* Extracted records *
- - -

D-Alanine metabolism in an organism or community that the file does not name
Subsystem of Draft_meliloti_refined_model (diCenzo-GC/Tn-Core), a genome-scale metabolic model of an organism or community that the file does not name. It holds 3 reactions and 3 genes.
The model file names no subsystems; reactions are grouped by the subsystem or pathway that their identifiers have in BiGG, VMH, KEGG or MetaCyc.

1. alanine racemase (rxn00283_c0), EC 5.1.1.1
   L-Alanine ⇌ D-Alanine  (cytosol)
   Genes: smc00557
   Note: PROTEIN_ASSOCIATION:smc00557

2. D-Alanine:2-oxoglutarate aminotransferase (rxn00849_c0), EC 2.6.1.21
   2-Oxoglutarate + D-Alanine ⇌ Pyruvate + D-Glutamate  (cytosol)
   Genes: sma0093 or smc01047
   Note: PROTEIN_ASSOCIATION:(sma0093 or smc01047)

3. D-AlanineD-Alanine ligase (ADP-forming) (rxn00851_c0), EC 6.3.2.4
   ATP + 2 D-Alanine → H+ + ADP + Phosphate + Ala-Ala  (cytosol)
   Genes: unknown gene
   Note: PROTEIN_ASSOCIATION:Unknown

- - -

* Aim of the task *
Output the records in full, keeping them exactly as they are.

* Written solution *
D-Alanine metabolism in an organism or community that the file does not name
Subsystem of Draft_meliloti_refined_model (diCenzo-GC/Tn-Core), a genome-scale metabolic model of an organism or community that the file does not name. It holds 3 reactions and 3 genes.
The model file names no subsystems; reactions are grouped by the subsystem or pathway that their identifiers have in BiGG, VMH, KEGG or MetaCyc.

1. alanine racemase (rxn00283_c0), EC 5.1.1.1
   L-Alanine ⇌ D-Alanine  (cytosol)
   Genes: smc00557
   Note: PROTEIN_ASSOCIATION:smc00557

2. D-Alanine:2-oxoglutarate aminotransferase (rxn00849_c0), EC 2.6.1.21
   2-Oxoglutarate + D-Alanine ⇌ Pyruvate + D-Glutamate  (cytosol)
   Genes: sma0093 or smc01047
   Note: PROTEIN_ASSOCIATION:(sma0093 or smc01047)

3. D-AlanineD-Alanine ligase (ADP-forming) (rxn00851_c0), EC 6.3.2.4
   ATP + 2 D-Alanine → H+ + ADP + Phosphate + Ala-Ala  (cytosol)
   Genes: unknown gene
   Note: PROTEIN_ASSOCIATION:Unknown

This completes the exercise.